A reduction sign tops a sale placard outside an existing home for sale in south Denver on Sunday, Aug. 17, 2008. Sales of existing homes in the Western U.S. edged higher overall in July, as many buyers took advantage of falling prices in foreclosure-ravaged areas in California, Nevada and elsewhere, an industry trade group said Monday, Aug. 25, 2008.

The Associated Press

Home values in Arizona continue to plummet at faster and faster rates.

New figures from the Office of Federal Housing Oversight show the average value of an Arizona house dropped 4.4 percent in just three months. That compares with a 2.8 percent drop in the prior three months, a 1.2 percent drop the quarter before that and a decline of less than 1 percent the prior quarter.

Overall, home values in Arizona are now 9.2 percent lower than the same period a year earlier. That means a home worth $200,000 on June 30 last year now is worth less than $181,700.

That 9.2 percent drop compares with a nationwide decline of just 1.7 percent. Only California, Nevada and Florida had sharper year-over-year declines.

The figures are a key indicator of actual home values because OFHEO actually tracks the sale and government-backed refinancing of the same houses. By contrast, median sales figures for a market simply measure the prices of the homes that are sold in that particular month.

Agency Director James Lockhart said there’s a reason for the sharp decline in Arizona and the other three states, calling them “the most overbuilt areas of the country.’’ He said that the high level of homes for sale just made worse the problems caused by tighter credit conditions.

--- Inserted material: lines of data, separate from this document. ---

A KEGG organism pathway
Organism: Ligilactobacillus ruminis (Prokaryotes > Bacteria > Bacilli > Ligilactobacillus)

Reaction sequence 1
Step 1: Tetrahydrofolate <=> 5,10-Methylenetetrahydrofolate. Reaction R00945. No gene of this genome is placed on this step.
Step 2: 5,10-Methylenetetrahydrofolate <=> 5,10-Methenyltetrahydrofolate. 5,10-Methylenetetrahydrofolate + NADP+ <=> 5,10-Methenyltetrahydrofolate + NADPH (R01220, EC 1.5.1.5). Catalysed by methylenetetrahydrofolate dehydrogenase (NADP+) / methenyltetrahydrofolate cyclohydrolase: LRC_08310.
Step 3: 5,10-Methenyltetrahydrofolate <=> 10-Formyltetrahydrofolate. 5,10-Methenyltetrahydrofolate + H2O <=> 10-Formyltetrahydrofolate + H+ (R01655, EC 3.5.4.9). Catalysed by methylenetetrahydrofolate dehydrogenase (NADP+) / methenyltetrahydrofolate cyclohydrolase: LRC_08310.
Step 4: 10-Formyltetrahydrofolate <=> Tetrahydrofolate. Tetrahydrofolate + Formate + ATP <=> ADP + Orthophosphate + 10-Formyltetrahydrofolate (R00943, EC 6.3.4.3). Catalysed by formate--tetrahydrofolate ligase: LRC_09180.

Further reactions
- L-Methionine => S-Adenosyl-L-methionine. Orthophosphate + Diphosphate + S-Adenosyl-L-methionine <=> ATP + L-Methionine + H2O (R00177, EC 2.5.1.6). Catalysed by S-adenosylmethionine synthetase: metK (LRC_14470).
- 5,10-Methylenetetrahydrofolate <=> Dihydrofolate. dUMP + 5,10-Methylenetetrahydrofolate <=> Dihydrofolate + dTMP (R02101, EC 2.1.1.45). Catalysed by thymidylate synthase: thyA (LRC_09760).
- Folinic acid => 5,10-Methenyltetrahydrofolate. ATP + Folinic acid + H+ <=> ADP + Orthophosphate + 5,10-Methenyltetrahydrofolate (R02301, EC 6.3.3.2). Catalysed by 5-formyltetrahydrofolate cyclo-ligase: LRC_12380.
- 5,10-Methenyltetrahydrofolate => Tetrahydrofolate. 5'-Phosphoribosylglycinamide + 5,10-Methenyltetrahydrofolate + H2O <=> 5'-Phosphoribosyl-N-formylglycinamide + Tetrahydrofolate (R04326, EC 2.1.2.2). Catalysed by phosphoribosylglycinamide formyltransferase 1: purN (LRC_11280).
- 10-Formyltetrahydrofolate <=> Tetrahydrofolate. 10-Formyltetrahydrofolate + 5'-Phosphoribosylglycinamide <=> Tetrahydrofolate + 5'-Phosphoribosyl-N-formylglycinamide (R04325, EC 2.1.2.2). Catalysed by phosphoribosylglycinamide formyltransferase 1: purN.
- 10-Formyltetrahydrofolate <=> Tetrahydrofolate. 10-Formyltetrahydrofolate + 1-(5'-Phosphoribosyl)-5-amino-4-imidazolecarboxamide <=> Tetrahydrofolate + 1-(5'-Phosphoribosyl)-5-formamido-4-imidazolecarboxamide (R04560, EC 2.1.2.3). Catalysed by phosphoribosylaminoimidazolecarboxamide formyltransferase / IMP cyclohydrolase: purH (LRC_11270).

The pathway described above: One carbon pool by folate - Ligilactobacillus ruminis
KEGG pathway lrm00670
Class: Metabolism > Metabolism of cofactors and vitamins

Arizona’s continued housing bust continues to erode the gains in home values that property owners saw during the boom period when investors were snapping up houses as fast as they could be built and driving up prices.

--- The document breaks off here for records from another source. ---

One subsystem of Path2Models BMID000000142552, a genome-scale metabolic model of Verticillium albo-atrum (strain VaMs.102 / ATCC MYA-4576 / FGSC 10136): 43 reactions and 33 genes.
The model assigns no subsystems; reactions are grouped by the KEGG pathway of their KEGG reaction. Arrows are two-way because the pipeline did not curate directions.

1. 2-(Nomega-L-arginino)succinate arginine-lyase (fumarate-forming), EC 4.3.2.1
   L-argininium(1+) + fumarate(2-) ⇌ (N(omega)-L-arginino)succinate(1-)  (intracellular)
   Genes: VDBG_01104

2. L-Citrulline:L-aspartate ligase (AMP-forming), EC 6.3.4.5
   H(+) + diphosphate(3-) + AMP + (N(omega)-L-arginino)succinate(1-) ⇌ L-citrulline zwitterion + ATP + L-aspartate(1-)  (intracellular)
   Genes: VDBG_08254

3. Carbamoyl-phosphate:L-ornithine carbamoyltransferase, EC 2.1.3.3
   H(+) + L-citrulline zwitterion + phosphate ⇌ L-ornithinium(1+) + carbamoyl phosphate(2-)  (intracellular)
   Genes: VDBG_01595

4. L-Arginine amidinohydrolase, EC 3.5.3.1
   H2O + L-argininium(1+) ⇌ L-ornithinium(1+) + urea  (intracellular)
   Genes: VDBG_03244

5. N2-Acetyl-L-ornithine amidohydrolase, EC 3.5.1.14, 3.5.1.16
   H2O + N(2)-acetyl-L-ornithine zwitterion ⇌ L-ornithinium(1+) + acetate  (intracellular)
   Genes: VDBG_02472 or VDBG_00178

6. N2-Acetyl-L-ornithine:L-glutamate N-acetyltransferase, EC 2.3.1.35
   L-ornithinium(1+) + N-acetyl-L-glutamate(2-) ⇌ N(2)-acetyl-L-ornithine zwitterion + L-glutamate  (intracellular)
   Genes: VDBG_00178 or VDBG_02472

7. L-glutamate:NAD+ oxidoreductase (deaminating), EC 1.4.1.2, 1.4.1.3, 1.4.1.4
   H2O + NAD(+) + L-glutamate ⇌ H(+) + NADH(2-) + NH4(+) + 2-oxoglutarate  (intracellular)
   Genes: VDBG_06650 or VDBG_07143

8. L-Ornithine:2-oxo-acid aminotransferase, EC 2.6.1.13
   L-ornithinium(1+) + 2-oxoglutarate ⇌ L-glutamic 5-semialdehyde zwitterion + L-glutamate  (intracellular)
   Genes: VDBG_06686

9. L-Glutamate 5-semialdehyde:NAD+ oxidoreductase, EC 1.5.1.12
   H2O + L-glutamic 5-semialdehyde zwitterion + NAD(+) ⇌ 2 H(+) + NADH(2-) + L-glutamate  (intracellular)
   Genes: VDBG_06058 or VDBG_06354

10. L-Glutamate:ammonia ligase (ADP-forming), EC 6.3.1.2
   H(+) + L-glutamine zwitterion + ADP + phosphate ⇌ NH4(+) + ATP + L-glutamate  (intracellular)
   Genes: VDBG_02296 or VDBG_06822

11. (S)-1-pyrroline-5-carboxylate:NAD+ oxidoreductase, EC 1.5.1.-, 1.5.1.12
   2 H2O + (S)-1-pyrroline-5-carboxylate + NAD(+) ⇌ H(+) + NADH(2-) + L-glutamate  (intracellular)
   Genes: VDBG_06058 or VDBG_06354

12. (S)-1-pyrroline-5-carboxylate:NADP+ oxidoreductase, EC 1.5.1.12
   2 H2O + (S)-1-pyrroline-5-carboxylate + NADP(+) ⇌ H(+) + NADPH + L-glutamate  (intracellular)
   Genes: VDBG_06058 or VDBG_06354

13. acetyl-CoA:L-glutamate N-acetyltransferase, EC 2.1.4.1, 2.3.1.1
   H(+) + CoA + N-acetyl-L-glutamate(2-) ⇌ acetyl-CoA(4-) + L-glutamate  (intracellular)
   Genes: VDBG_00178 or VDBG_04348

14. L-erythro-4-hydroxyglutamate:2-oxoglutarate aminotransferase, EC 2.6.1.1, 2.6.1.23
   2-oxoglutarate + 4-hydroxy-L-glutamate(1-) ⇌ L-glutamate + D-4-hydroxy-2-oxoglutarate  (intracellular)
   Genes: VDBG_03326 or VDBG_04026

15. D-Aspartate:2-oxoglutarate aminotransferase, EC 2.6.1.21
   4-hydroxy-L-glutamate(1-) + oxaloacetate ⇌ D-4-hydroxy-2-oxoglutarate + D-aspartate(1-)  (intracellular)
   Genes: VDBG_03326 or VDBG_04026

16. ATP:L-glutamate 5-phosphotransferase, EC 2.7.2.11
   ATP + L-glutamate ⇌ L-gamma-glutamyl phosphate(2-) + ADP  (intracellular)
   Genes: VDBG_08829

17. L-glutamate-5-semialdehyde:NADP+ 5-oxidoreductase (phosphorylating), EC 1.2.1.41
   H(+) + L-gamma-glutamyl phosphate(2-) + NADPH ⇌ L-glutamic 5-semialdehyde zwitterion + NADP(+) + phosphate  (intracellular)
   Genes: VDBG_00300

18. N-acetyl-L-glutamate-5-semialdehyde:NADP+ 5-oxidoreductase (phosphrylating), EC 1.2.1.38
   H(+) + N-acetyl-L-gamma-glutamyl phosphate(3-) + NADPH ⇌ 2-acetamido-5-oxopentanoate + NADP(+) + phosphate  (intracellular)
   Genes: VDBG_02180

19. L-Proline:NADP+ 5-oxidoreductase, EC 1.5.1.2
   2 H(+) + (S)-1-pyrroline-5-carboxylate + NADPH ⇌ L-proline + NADP(+)  (intracellular)
   Genes: VDBG_06353 or VDBG_08445

20. trans-4-Hydroxy-L-proline:NADP+ 5-oxidoreductase, EC 1.5.1.12, 1.5.1.2
   H(+) + H(+) + NADPH + 1-pyrroline-3-hydroxy-5-carboxylate ⇌ NADP(+) + trans-4-hydroxy-L-proline zwitterion  (intracellular)
   Genes: VDBG_06353 or VDBG_08445

21. L-Proline,2-oxoglutarate:oxygen oxidoreductase (4-hydroxylating), EC 1.14.11.-, 1.14.11.2, 1.14.11.29
   CO(2) + succinate(2-) + trans-4-hydroxy-L-proline zwitterion ⇌ L-proline + 2-oxoglutarate + dioxygen  (intracellular)
   Genes: VDBG_09816

22. L-Glutamate:NADP+ oxidoreductase (deaminating), EC 1.4.1.13, 1.4.1.2, 1.4.1.3, 1.4.1.4
   H2O + NADP(+) + L-glutamate ⇌ H(+) + NH4(+) + 2-oxoglutarate + NADPH  (intracellular)
   Genes: VDBG_06650 or VDBG_07143

23. Urea amidohydrolase, EC 3.5.1.5
   2 H(+) + urea + H2O ⇌ CO(2) + 2 NH4(+)  (intracellular)
   Genes: VDBG_03693

24. S-adenosyl-L-methionine carboxy-lyase [(5-deoxy-5-adenosyl)(3-aminopropyl)methylsulfonium-forming], EC 4.1.1.50
   H(+) + S-adenosyl-L-methionine ⇌ CO(2) + S-adenosylmethioninaminium  (intracellular)
   Genes: VDBG_06431

25. S-adenosylmethioninamine:putrescine 3-aminopropyltransferase, EC 2.5.1.16
   H(+) + spermidine(3+) + 5'-S-methyl-5'-thioadenosine ⇌ putrescine + S-adenosylmethioninaminium  (intracellular)
   Genes: VDBG_00523

26. S-adenosylmethioninamine:spermidine 3-aminopropyltransferase, EC 2.5.1.16, 2.5.1.22
   H(+) + 5'-S-methyl-5'-thioadenosine + spermine(4+) ⇌ spermidine(3+) + S-adenosylmethioninaminium  (intracellular)
   Genes: VDBG_00523

27. Agmatine amidinohydrolase, EC 3.5.3.11
   H2O + agmatinium(2+) ⇌ urea + putrescine  (intracellular)
   Genes: VDBG_03903 or VDBG_08701

28. L-ornithine carboxy-lyase (putrescine-forming), EC 4.1.1.17
   H(+) + L-ornithinium(1+) ⇌ putrescine + CO(2)  (intracellular)
   Genes: VDBG_04040

29. 4-Guanidinobutanamide amidohydrolase, EC 3.5.1.4
   H2O + 4-guanidiniumylbutanamide(1+) ⇌ 4-guanidinobutanoic acid zwitterion + NH4(+)  (intracellular)
   Genes: VDBG_02094 or VDBG_05710

30. N-Acetylputrescine:oxygen oxidoreductase(deaminating)(flavin-containing), EC 1.4.3.4
   H(+) + NH4(+) + 4-acetamidobutanal + hydrogen peroxide ⇌ H(+) + N-acetylputrescinium + H2O + dioxygen  (intracellular)
   Genes: VDBG_09103 or VDBG_09435

31. L-Glutamine amidohydrolase, EC 1.4.1.13, 1.4.7.1, 3.5.1.2, 3.5.1.38, 4.3.3.6, 6.3.5.4, 6.3.5.5
   H2O + L-glutamine zwitterion ⇌ NH4(+) + L-glutamate  (intracellular)
   Genes: VDBG_02296 or VDBG_06822

32. L-Proline:NAD+ 5-oxidoreductase, EC 1.5.1.2, 1.5.99.8
   H(+) + H(+) + NADH(2-) + (S)-1-pyrroline-5-carboxylate ⇌ L-proline + NAD(+)  (intracellular)
   Genes: VDBG_06353 or VDBG_08445

33. trans-4-Hydroxy-L-proline:NAD+ 5-oxidoreductase, EC 1.5.1.12, 1.5.1.2
   H(+) + H(+) + NADH(2-) + 1-pyrroline-3-hydroxy-5-carboxylate ⇌ NAD(+) + trans-4-hydroxy-L-proline zwitterion  (intracellular)
   Genes: VDBG_06353 or VDBG_08445

34. trans-4-Hydroxy-L-proline:(acceptor) oxidoreductase, EC 1.5.-.-, 1.5.1.12, 1.5.99.8
   H(+) + FADH2 + 1-pyrroline-3-hydroxy-5-carboxylate ⇌ trans-4-hydroxy-L-proline zwitterion + FAD  (intracellular)
   Genes: VDBG_06353 or VDBG_08445

35. L-1-Pyrroline-3-hydroxy-5-carboxylate:NAD+ oxidoreductase, EC 1.5.1.-, 1.5.1.12
   2 H2O + NAD(+) + 1-pyrroline-3-hydroxy-5-carboxylate ⇌ H(+) + NADH(2-) + 4-hydroxy-L-glutamate(1-)  (intracellular)
   Genes: VDBG_06058 or VDBG_06354

36. L-1-Pyrroline-3-hydroxy-5-carboxylate:NADP+ oxidoreductase, EC 1.5.1.12
   2 H2O + NADP(+) + 1-pyrroline-3-hydroxy-5-carboxylate ⇌ H(+) + 4-hydroxy-L-glutamate(1-) + NADPH  (intracellular)
   Genes: VDBG_06058 or VDBG_06354

37. L-erythro-4-Hydroxyglutamate:NAD+ oxidoreductase, EC 1.5.1.12, 1.5.99.8
   H2O + L-4-hydroxyglutamate semialdehyde + NAD(+) ⇌ 2 H(+) + NADH(2-) + 4-hydroxy-L-glutamate(1-)  (intracellular)
   Genes: VDBG_06058 or VDBG_06354

38. 4-aminobutanal:NAD+ 1-oxidoreductase, EC 1.2.1.-, 1.2.1.19, 1.2.1.3
   H2O + 4-ammoniobutanal + NAD(+) ⇌ 2 H(+) + NADH(2-) + 4-aminobutanoate  (intracellular)
   Genes: VDBG_01542

39. 4-Aminobutyraldehyde:NAD+ oxidoreductase, EC 1.2.1.3
   H2O + 4-ammoniobutanal + NADP(+) ⇌ 2 H(+) + 4-aminobutanoate + NADPH  (intracellular)
   Genes: VDBG_01542

40. N4-Acetylaminobutanal:NAD+ oxidoreductase, EC 1.2.1.3
   2 H(+) + NADH(2-) + 4-acetamidobutanoate ⇌ 4-acetamidobutanal + H2O + NAD(+)  (intracellular)
   Genes: VDBG_01542

41. L-proline:(acceptor) oxidoreductase, EC 1.5.99.8
   H(+) + AH2 + (S)-1-pyrroline-5-carboxylate ⇌ L-proline + an oxidized electron acceptor  (intracellular)
   Genes: VDBG_06353 or VDBG_08445

42. N-acetyl-L-citrulline amidohydrolase, EC 3.5.1.16, 3.5.1.-
   H2O + N-acetyl-L-citrullinate ⇌ L-citrulline zwitterion + acetate  (intracellular)
   Genes: VDBG_02472

43. ATP:N-acetyl-L-glutamate 5-phosphotransferase, EC 2.7.2.8
   ATP + N-acetyl-L-glutamate(2-) ⇌ N-acetyl-L-gamma-glutamyl phosphate(3-) + ADP  (intracellular)
   Genes: VDBG_02180

Subsystem: Arginine and proline metabolism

As of the end of June, though, the average Arizona home was still worth 66 percent more than five years earlier -- and more than 418 percent more than 1980. That compares with national figures of a 34.8 percent value increase in five years and more than 280 percent since 1980.

The picture around Arizona in communities where home sales are monitored by the federal agency mirrors the state, with values declining at a sharper rate than before. But the size of that drop varies.

In Flagstaff, for example, the single-quarter drop was just 1.5 percent, with home values down in the last 12 months by 3.1 percent.

At the other extreme, homes in the Kingman and Lake Havasu area lost nearly 6.6 percent of their value in just three months and are now down by nearly 13.1 percent.

But the Phoenix metropolitan area, which includes all of Maricopa and Pinal counties, is not far behind.

Home values slid almost 5.2 percent between the first and second quarters of the year, compared to less than 3.3 percent between the last quarter of 2007 and the first quarter of this year. And OFHEO calculates the value of homes tracked is down more than 11 percent.

The drop in Tucson home values was not as sharp, with a 3.3 percent decrease in three months and nearly 5.9 percent on an annual basis. The value of an average Tucson home, though, still is 57.4 percent higher than it was five years ago.

All that, however, is positively glowing in comparison with three California communities -- Merced, Stockton and Modesto -- which saw year-over-year value declines of 28 percent or more. Overall California home values slid 15.8 percent in the past 12 months, the worst record in the nation.

That was followed by Nevada at 14.1 percent and Florida at 12.4 percent.

At the other extreme, Oklahoma posted a 4.9 percent increase in home values during the past year. But even with that, the five-year increase was just 26.5 percent.